I think I know why my 245 won't start but every time I think I know something, it turns out to be something totally different. So please read below and give me your advice.

I changed the timing belt and tensioner in my 1992 245 (100k) last Saturday and was proud afterwards as she started right up and ran great. Same thing the next day when I ran some errands. But then after sitting a couple of days my wife couldn't get it to start. It would crank fine (the battery is good) but it wouldn't turn over. I checked all the fuses and installed a new fuel pump relay tonight but no go. So I turned the crank pulley to TDC and checked the position of the rotor and not only wasn't it pointing towards the #1 cyclinder, it was pointed towards the front of the car and it wasn't moving as I turned the crank pulley. I assumed that isn't good.

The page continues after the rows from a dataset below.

[Reaction sequence 36]
1) AMP <=> IMP. Reaction R00181. No gene of this genome is placed on this step.
2) IMP <=> Inosine. IMP + H2O <=> Inosine + Orthophosphate (R01126, EC 3.1.3.5, 3.1.3.-). Catalysed by 5'-nucleotidase: OU5_1557; 5'/3'-nucleotidase: surE (OU5_2269); GMP/IMP 5'-nucleotidase: OU5_3192.
3) From the substrate of step 1: AMP <=> Adenosine. AMP + H2O <=> Adenosine + Orthophosphate (R00183, EC 3.1.3.5). Catalysed by 5'-nucleotidase: OU5_1557; 5'/3'-nucleotidase: surE.
4) Adenosine <=> Inosine. Adenosine + H2O <=> Inosine + Ammonia (R01560, EC 3.5.4.4). Catalysed by purine-nucleoside/S-methyl-5'-thioadenosine phosphorylase / adenosine deaminase: OU5_4351.
5) Inosine <=> Hypoxanthine. Inosine + Orthophosphate <=> Hypoxanthine + alpha-D-Ribose 1-phosphate (R01863, EC 2.4.2.1). Catalysed by purine-nucleoside/S-methyl-5'-thioadenosine phosphorylase / adenosine deaminase: OU5_4351; purine/pyrimidine-nucleoside phosphorylase: OU5_1502.
6) Hypoxanthine <=> Xanthine. Hypoxanthine + NAD+ + H2O <=> Xanthine + NADH + H+ (R01768, EC 1.17.1.4). Catalysed by xanthine dehydrogenase YagR molybdenum-binding subunit: OU5_4289; xanthine dehydrogenase YagS FAD-binding subunit: OU5_4288; xanthine dehydrogenase small subunit: OU5_5421; xanthine dehydrogenase large subunit: OU5_5420; xanthine dehydrogenase YagT iron-sulfur-binding subunit: OU5_4287.
7) Xanthine <=> Urate. Xanthine + NAD+ + H2O <=> Urate + NADH + H+ (R02103, EC 1.17.1.4). Catalysed by xanthine dehydrogenase YagR molybdenum-binding subunit: OU5_4289; xanthine dehydrogenase YagS FAD-binding subunit: OU5_4288; xanthine dehydrogenase small subunit: OU5_5421; xanthine dehydrogenase large subunit: OU5_5420; xanthine dehydrogenase YagT iron-sulfur-binding subunit: OU5_4287.

[Reaction sequence 37]
1) IMP <=> Xanthosine 5'-phosphate. IMP + NAD+ + H2O <=> Xanthosine 5'-phosphate + NADH + H+ (R01130, EC 1.1.1.205). Catalysed by IMP dehydrogenase: OU5_4670.
2) Xanthosine 5'-phosphate <=> GMP. ATP + Xanthosine 5'-phosphate + Ammonia <=> AMP + Diphosphate + GMP (R01230, EC 6.3.5.2). Catalysed by GMP synthase (glutamine-hydrolysing): guaA (OU5_4671). Alternatively: ATP + Xanthosine 5'-phosphate + L-Glutamine + H2O <=> AMP + Diphosphate + GMP + L-Glutamate (R01231, EC 6.3.5.2). Catalysed by GMP synthase (glutamine-hydrolysing): guaA.
3) GMP <=> GDP. ATP + GMP <=> ADP + GDP (R00332, EC 2.7.4.8). Catalysed by guanylate kinase: gmk (OU5_3603).
4) GDP <=> GTP. ATP + GDP <=> ADP + GTP (R00330, EC 2.7.4.6). Catalysed by nucleoside-diphosphate kinase: ndk.

[Reaction sequence 38]
1) UMP <=> UDP. ATP + UMP <=> ADP + UDP (R00158, EC 2.7.4.22). Catalysed by uridylate kinase: pyrH (OU5_2296).
2) UDP <=> UTP. ATP + UDP <=> ADP + UTP (R00156, EC 2.7.4.6). Catalysed by nucleoside-diphosphate kinase: ndk.
3) UTP <=> CTP. ATP + UTP + Ammonia <=> ADP + Orthophosphate + CTP (R00571, EC 6.3.4.2). Catalysed by CTP synthase: pyrG (OU5_2279). Alternatively: ATP + UTP + L-Glutamine + H2O <=> ADP + Orthophosphate + CTP + L-Glutamate (R00573, EC 6.3.4.2). Catalysed by CTP synthase: pyrG.
4) CTP <=> CDP. ATP + CDP <=> ADP + CTP (R00570, EC 2.7.4.6). Catalysed by nucleoside-diphosphate kinase: ndk.

[Reaction sequence 39]
1) L-Tyrosine <=> 3-(4-Hydroxyphenyl)pyruvate. L-Tyrosine + 2-Oxoglutarate <=> 3-(4-Hydroxyphenyl)pyruvate + L-Glutamate (R00734, EC 2.6.1.1, 2.6.1.57, 2.6.1.9). Catalysed by aspartate aminotransferase: OU5_5114; histidinol-phosphate aminotransferase: hisC2, hisC1; aromatic-amino-acid transaminase: OU5_5612.
2) 3-(4-Hydroxyphenyl)pyruvate <=> Homogentisate. 3-(4-Hydroxyphenyl)pyruvate + Oxygen <=> Homogentisate + CO2 (R02521, EC 1.13.11.27). Catalysed by 4-hydroxyphenylpyruvate dioxygenase: hpd (OU5_0193).
3) Homogentisate <=> 4-Maleylacetoacetate. Homogentisate + Oxygen <=> 4-Maleylacetoacetate (R02519, EC 1.13.11.5). Catalysed by homogentisate 1,2-dioxygenase: hmgA (OU5_2490).
4) 4-Maleylacetoacetate <=> 4-Fumarylacetoacetate (R03181, EC 5.2.1.2). Catalysed by maleylacetoacetate isomerase: OU5_2488.
5) 4-Fumarylacetoacetate <=> Acetoacetate + Fumarate. Acetoacetate + Fumarate <=> 4-Fumarylacetoacetate + H2O (R01364, EC 3.7.1.2). Catalysed by fumarylacetoacetase: OU5_2489.

[Reaction sequence 40]
1) L-Histidine <=> Urocanate. L-Histidine <=> Urocanate + Ammonia (R01168, EC 4.3.1.3). Catalysed by histidine ammonia-lyase: OU5_3032, hutH (OU5_3096), OU5_3097.
2) Urocanate <=> 4-Imidazolone-5-propanoate. 4-Imidazolone-5-propanoate <=> Urocanate + H2O (R02914, EC 4.2.1.49). Catalysed by urocanate hydratase: OU5_3102.
3) 4-Imidazolone-5-propanoate <=> N-Formimino-L-glutamate. 4-Imidazolone-5-propanoate + H2O <=> N-Formimino-L-glutamate (R02288, EC 3.5.2.7). Catalysed by imidazolonepropionase: hutI (OU5_3095).
4) N-Formimino-L-glutamate <=> N-Formyl-L-glutamate. N-Formimino-L-glutamate + H2O <=> N-Formyl-L-glutamate + Ammonia (R02286, EC 3.5.3.13). Catalysed by formimidoylglutamate deiminase: OU5_3107.
5) N-Formyl-L-glutamate <=> L-Glutamate. N-Formyl-L-glutamate + H2O <=> Formate + L-Glutamate (R00525, EC 3.5.1.68). Catalysed by N-formylglutamate deformylase: OU5_3094.

[Reaction sequence 41]
1) L-Aspartate <=> Iminoaspartate. L-Aspartate + Oxygen <=> Iminoaspartate + Hydrogen peroxide (R00481, EC 1.4.3.16). Catalysed by L-aspartate oxidase: OU5_2015.
2) Iminoaspartate <=> Quinolinate. Quinolinate + 2 H2O + Orthophosphate <=> Iminoaspartate + Glycerone phosphate (R04292, EC 2.5.1.72). Catalysed by quinolinate synthase: nadA (OU5_4887).
3) Quinolinate <=> Nicotinate D-ribonucleotide. Nicotinate D-ribonucleotide + Diphosphate + CO2 <=> Quinolinate + 5-Phospho-alpha-D-ribose 1-diphosphate (R03348, EC 2.4.2.19). Catalysed by nicotinate-nucleotide pyrophosphorylase (carboxylating): OU5_2623.
4) Nicotinate D-ribonucleotide <=> Deamino-NAD+. ATP + Nicotinate D-ribonucleotide <=> Diphosphate + Deamino-NAD+ (R03005, EC 2.7.7.18). Catalysed by nicotinate-nucleotide adenylyltransferase: OU5_4207.
5) Deamino-NAD+ <=> NAD+. ATP + Deamino-NAD+ + Ammonia <=> AMP + Diphosphate + NAD+ (R00189, EC 6.3.1.5). Catalysed by NAD+ synthase: nadE (OU5_2908).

Then I peeked behind the top TB cover and the belt was on the cam pulley but not tight enough. I can't see all the way down but the belt looks like its barely on the intermediate sprocket.

Question 1
How did this happen? I know I had tension on the belt after I installed it. Should I have adjusted the tension again after I drove it a few miles?

Question 2
What should I do now other than have a cold one and get a good night sleep? Is it as easy as taking everything apart again, finding TDC and making sure all the sprocket marks and engine marks align with the engine marks. What about the intermediate sprocket since it seems to turn very easily and is no doubt out of position?

Question 3
If the timing belt is indeed loose and it was skipping over the sprockets, should I replace it with a new one?

Excuse my ignorance but this job intimidated me, especially the part about changing the seals. If I go in again I will do the seals.

Question 4
Is the best way to get the cam and intermediate sprockets off with the timing belt still on acting as a holder or is there a better way to hold them while unfastening the bolt?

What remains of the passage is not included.